EMBL GEMs Kordiimonas lipolytica M41: Fructose and mannose metabolism
Organism: Kordiimonas lipolytica M41
3 reactions and 1 gene.
The model file names no subsystems; reactions are grouped by the subsystem or pathway that their identifiers have in BiGG, VMH, KEGG or MetaCyc.

reaction | equation | compartment | EC | gene rule | PMID
D Fructose 1 phosphate D glyceraldehyde 3 phosphate lyase | D-Fructose 1-phosphate ⇌ Dihydroxyacetone phosphate + D-Glyceraldehyde | cytosol | 4.1.2.13 | - | -
Mannose 1 phosphate guanylyltransferase | GTP + H+ + D-Mannose 1-phosphate → GDP-D-mannose + Diphosphate | cytosol | 2.7.7.13 | WP_068143321.1 | -
D sorbitol dehydrogenase  D fructose producing | NAD+ + D-Sorbitol → D-Fructose + H+ + NADH | cytosol | 1.1.1.15 | - | -
## Genes
* PIK3CD (457922): phosphatidylinositol 4,5-bisphosphate 3-kinase catalytic subunit delta isoform isoform X1 [K00922; EC 2.7.1.153]
* PIK3CA (460858): phosphatidylinositol 4,5-bisphosphate 3-kinase catalytic subunit alpha isoform [K00922; EC 2.7.1.153]
* PIK3CB (471079): phosphatidylinositol 4,5-bisphosphate 3-kinase catalytic subunit beta isoform isoform X1 [K00922; EC 2.7.1.153]
* 107976636: LOW QUALITY PROTEIN: phosphatidylinositol 3,4,5-trisphosphate 3-phosphatase and dual-specificity protein phosphatase PTEN-like [K01110; EC 3.1.3.16, 3.1.3.48, 3.1.3.67]
* PTEN (466142): phosphatidylinositol 3,4,5-trisphosphate 3-phosphatase and dual-specificity protein phosphatase PTEN isoform X1 [K01110; EC 3.1.3.16, 3.1.3.48, 3.1.3.67]
* PLAT (472748): tissue-type plasminogen activator isoform X2 [K01343; EC 3.4.21.68]
* PLAU (738078): urokinase-type plasminogen activator [K01348; EC 3.4.21.73]
* KLK3 (493182): kallikrein 3 precursor [K01351; EC 3.4.21.77]
* MMP3 (451511): stromelysin-1 [K01394; EC 3.4.24.17]
* MMP9 (458294): matrix metalloproteinase-9 [K01403; EC 3.4.24.35]
* CTNNB1 (450183): catenin beta-1 isoform X1 [K02105]
* BAD (100615623): bcl2-associated agonist of cell death [K02158]
* BCL2 (738409): apoptosis regulator Bcl-2 isoform X1 [K02161]
* CDK2 (467032): cyclin-dependent kinase 2 isoform X1 [K02206; EC 2.7.11.22]
* NFKB1 (461406): nuclear factor NF-kappa-B p105 subunit isoform X3 [K02580]
* TCF7 (745839): LOW QUALITY PROTEIN: transcription factor 7 [K02620]
* PIK3R2 (455855): phosphatidylinositol 3-kinase regulatory subunit beta [K02649]
* PIK3R3 (456565): phosphatidylinositol 3-kinase regulatory subunit gamma isoform X2 [K02649]
* PIK3R1 (461836): phosphatidylinositol 3-kinase regulatory subunit alpha isoform X2 [K02649]
* HRAS (466302): GTPase HRas isoform X1 [K02833]
* GSK3B (100616510): glycogen synthase kinase-3 beta isoform X1 [K03083; EC 2.7.11.26]
* SOS2 (452897): son of sevenless homolog 2 isoform X1 [K03099]
* SOS1 (459171): son of sevenless homolog 1 isoform X2 [K03099]
* 100608599: LOW QUALITY PROTEIN: heat shock protein HSP 90-alpha [K04079]
* 107968084: heat shock protein HSP 90-beta-like [K04079]
* HSP90AB1 (737497): heat shock protein HSP 90-beta [K04079]
* HSP90AA1 (743883): heat shock protein HSP 90-alpha [K04079]
* EGF (461435): pro-epidermal growth factor isoform X3 [K04357]
* PDGFB (458844): platelet-derived growth factor subunit B isoform X1 [K04359, K17386]
* PDGFA (740202): platelet-derived growth factor subunit A isoform X2 [K04359]
* EGFR (463415): epidermal growth factor receptor isoform X2 [K04361; EC 2.7.10.1]
* FGFR1 (464122): fibroblast growth factor receptor 1 isoform X1 [K04362; EC 2.7.10.1]
* PDGFRA (461318): platelet-derived growth factor receptor alpha isoform X1 [K04363; EC 2.7.10.1]
* GRB2 (737245): growth factor receptor-bound protein 2 [K04364]
* BRAF (463781): serine/threonine-protein kinase B-raf isoform X2 [K04365; EC 2.7.11.1]
* RAF1 (460182): RAF proto-oncogene serine/threonine-protein kinase isoform X2 [K04366; EC 2.7.11.1]
* MAP2K1 (450188): dual specificity mitogen-activated protein kinase kinase 1 [K04368; EC 2.7.12.2]
* 100611792: dual specificity mitogen-activated protein kinase kinase 2-like [K04369; EC 2.7.12.2]
* MAP2K2 (456390): dual specificity mitogen-activated protein kinase kinase 2 isoform X1 [K04369; EC 2.7.12.2]
* MAPK3 (454037): mitogen-activated protein kinase 3 isoform X1 [K04371; EC 2.7.11.24]
* MAPK1 (458680): mitogen-activated protein kinase 1 [K04371; EC 2.7.11.24]
* ATF4 (744513): cyclic AMP-dependent transcription factor ATF-4 [K04374]
* IL1R2 (470455): interleukin-1 receptor type 2 isoform X5 [K04387]
* CASP9 (456457): caspase-9 isoform X2 [K04399; EC 3.4.22.62]
* TP53 (455214): cellular tumor antigen p53 isoform X2 [K04451]
* AKT3 (100609583): RAC-gamma serine/threonine-protein kinase [K04456; EC 2.7.11.1]
* AKT2 (456035): RAC-beta serine/threonine-protein kinase isoform X4 [K04456; EC 2.7.11.1]
* AKT1 (740898): RAC-alpha serine/threonine-protein kinase isoform X1 [K04456; EC 2.7.11.1]
* CHUK (450673): inhibitor of nuclear factor kappa-B kinase subunit alpha [K04467; EC 2.7.11.10]
* TCF7L1 (744526): transcription factor 7-like 1 isoform X2 [K04490]
* TCF7L2 (450743): transcription factor 7-like 2 isoform X1 [K04491]
* LEF1 (461425): lymphoid enhancer-binding factor 1 isoform X5 [K04492]
* EP300 (458862): histone acetyltransferase p300 [K04498; EC 2.3.1.48]
* CREBBP (467891): CREB-binding protein isoform X4 [K04498; EC 2.3.1.48]
* CCND1 (747442): G1/S-specific cyclin-D1 [K04503]
* INS (449570): insulin preproprotein [K04526]
* GRM1 (463049): metabotropic glutamate receptor 1 precursor [K04603]
* GRM5 (451472): metabotropic glutamate receptor 5 isoform X1 [K04604]
* NFKBIA (467426): NF-kappa-B inhibitor alpha [K04734]
* RELA (466665): transcription factor p65 [K04735]
* ERBB2 (454636): receptor tyrosine-protein kinase erbB-2 isoform X1 [K05083; EC 2.7.10.1]
* INSRR (457407): insulin receptor-related protein [K05086; EC 2.7.10.1]
* IGF1R (453676): insulin-like growth factor 1 receptor isoform X1 [K05087; EC 2.7.10.1]
* PDGFRB (462188): platelet-derived growth factor receptor beta isoform X1 [K05089; EC 2.7.10.1]
* FGFR2 (466220): fibroblast growth factor receptor 2 isoform X12 [K05093; EC 2.7.10.1]
* PDGFD (466765): platelet-derived growth factor D isoform X2 [K05450]
* PDGFC (736477): platelet-derived growth factor C [K05450]
* IGF1 (741055): insulin-like growth factor I isoform X6 [K05459]
* CREB1 (459901): cyclic AMP-responsive element-binding protein 1 isoform X1 [K05870]
* 112205915: LOW QUALITY PROTEIN: putative 3-phosphoinositide-dependent protein kinase 2 [K06276; EC 2.7.11.1]
* PDPK1 (467875): 3-phosphoinositide-dependent protein kinase 1 isoform X1 [K06276; EC 2.7.11.1]
* RB1 (452715): retinoblastoma-associated protein isoform X2 [K06618]
* E2F3 (471865): transcription factor E2F3 isoform X1 [K06620]
* CDKN1B (466947): cyclin-dependent kinase inhibitor 1B [K06624]
* CDKN1A (104001067): cyclin-dependent kinase inhibitor 1 isoform X2 [K06625]
* CCNE1 (455914): G1/S-specific cyclin-E1 isoform X2 [K06626]
* CCNE2 (464292): G1/S-specific cyclin-E2 [K06626]
* MDM2 (742141): E3 ubiquitin-protein ligase Mdm2 isoform X1 [K06643; EC 2.3.2.27]
* FOXO1 (467352): forkhead box protein O1 [K07201]
* MTOR (457945): serine/threonine-protein kinase mTOR isoform X1 [K07203; EC 2.7.11.1]
* IKBKB (472749): inhibitor of nuclear factor kappa-B kinase subunit beta isoform X1 [K07209; EC 2.7.11.10]
* IKBKG (100609537): LOW QUALITY PROTEIN: NF-kappa-B essential modulator [K07210]
* 100610002: NF-kappa-B essential modulator [K07210]
* KRAS (473387): GTPase KRas isoform X1 [K07827]
* NRAS (742713): GTPase NRas [K07828]
* AR (747460): androgen receptor [K08557]
* TGFA (737080): transforming growth factor, alpha [K08774]
* ARAF (100614256): serine/threonine-protein kinase A-Raf isoform X1 [K08845; EC 2.7.11.1]
* CREB5 (463318): cyclic AMP-responsive element-binding protein 5 isoform X4 [K09047]
* CREB3L1 (451704): cyclic AMP-responsive element-binding protein 3-like protein 1 [K09048]
* CREB3L4 (457341): cyclic AMP-responsive element-binding protein 3-like protein 4 isoform X1 [K09048]
* CREB3 (465081): cyclic AMP-responsive element-binding protein 3 [K09048]
* CREB3L3 (468672): cyclic AMP-responsive element-binding protein 3-like protein 3 isoform X3 [K09048]
* CREB3L2 (738928): cyclic AMP-responsive element-binding protein 3-like protein 2 isoform X1 [K09048]
* ZEB1 (450387): zinc finger E-box-binding homeobox 1 isoform X1 [K09299]
* NKX3-1 (743612): homeobox protein Nkx-3.1 [K09348]
* E2F2 (469153): transcription factor E2F2 isoform X2 [K09389]
* ERG (473995): transcriptional regulator ERG isoform X3 [K09435]
* HSP90B1 (452187): endoplasmin precursor [K09487]
* 457015: LOW QUALITY PROTEIN: endoplasmin-like [K09487]
* TMPRSS2 (474007): transmembrane protease serine 2 isoform X1 [K09633; EC 3.4.21.122]
* SRD5A2 (100614992): 3-oxo-5-alpha-steroid 4-dehydrogenase 2 isoform X1 [K12344; EC 1.3.1.22]
* 100609115: LOW QUALITY PROTEIN: folate receptor gamma-like [K13649]
* FOLR2 (100614013): folate receptor beta isoform X1 [K13649]
* FOLR1 (451401): folate receptor alpha [K13649]
* FOLR3 (748291): folate receptor gamma [K13649]
* 451185: glutamate carboxypeptidase 2 isoform X1 [K14592; EC 3.4.17.21]
* FOLH1B (451475): putative N-acetylated-alpha-linked acidic dipeptidase isoform X1 [K14592; EC 3.4.17.21]
* SLC19A1 (474051): folate transporter 1 isoform X2 [K14609]
* SLC46A1 (454527): proton-coupled folate transporter isoform X1 [K14613]
* ETV5 (460906): ETS translocation variant 5 isoform X2 [K15593]
* SPINT1 (453342): kunitz-type protease inhibitor 1 isoform X4 [K15619]
* E2F1 (107969994): transcription factor E2F1 [K17454]
* GSTP1 (745954): glutathione S-transferase P [K23790; EC 2.5.1.18]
───
Begin at the line that has "GTPase NRas [K07828]" in the entries above; stop after the line that has "isoform X2 [K09389]". Transcribe exactly those lines and no others.

ANSWER TO THE PROBLEM
* NRAS (742713): GTPase NRas [K07828]
* AR (747460): androgen receptor [K08557]
* TGFA (737080): transforming growth factor, alpha [K08774]
* ARAF (100614256): serine/threonine-protein kinase A-Raf isoform X1 [K08845; EC 2.7.11.1]
* CREB5 (463318): cyclic AMP-responsive element-binding protein 5 isoform X4 [K09047]
* CREB3L1 (451704): cyclic AMP-responsive element-binding protein 3-like protein 1 [K09048]
* CREB3L4 (457341): cyclic AMP-responsive element-binding protein 3-like protein 4 isoform X1 [K09048]
* CREB3 (465081): cyclic AMP-responsive element-binding protein 3 [K09048]
* CREB3L3 (468672): cyclic AMP-responsive element-binding protein 3-like protein 3 isoform X3 [K09048]
* CREB3L2 (738928): cyclic AMP-responsive element-binding protein 3-like protein 2 isoform X1 [K09048]
* ZEB1 (450387): zinc finger E-box-binding homeobox 1 isoform X1 [K09299]
* NKX3-1 (743612): homeobox protein Nkx-3.1 [K09348]
* E2F2 (469153): transcription factor E2F2 isoform X2 [K09389]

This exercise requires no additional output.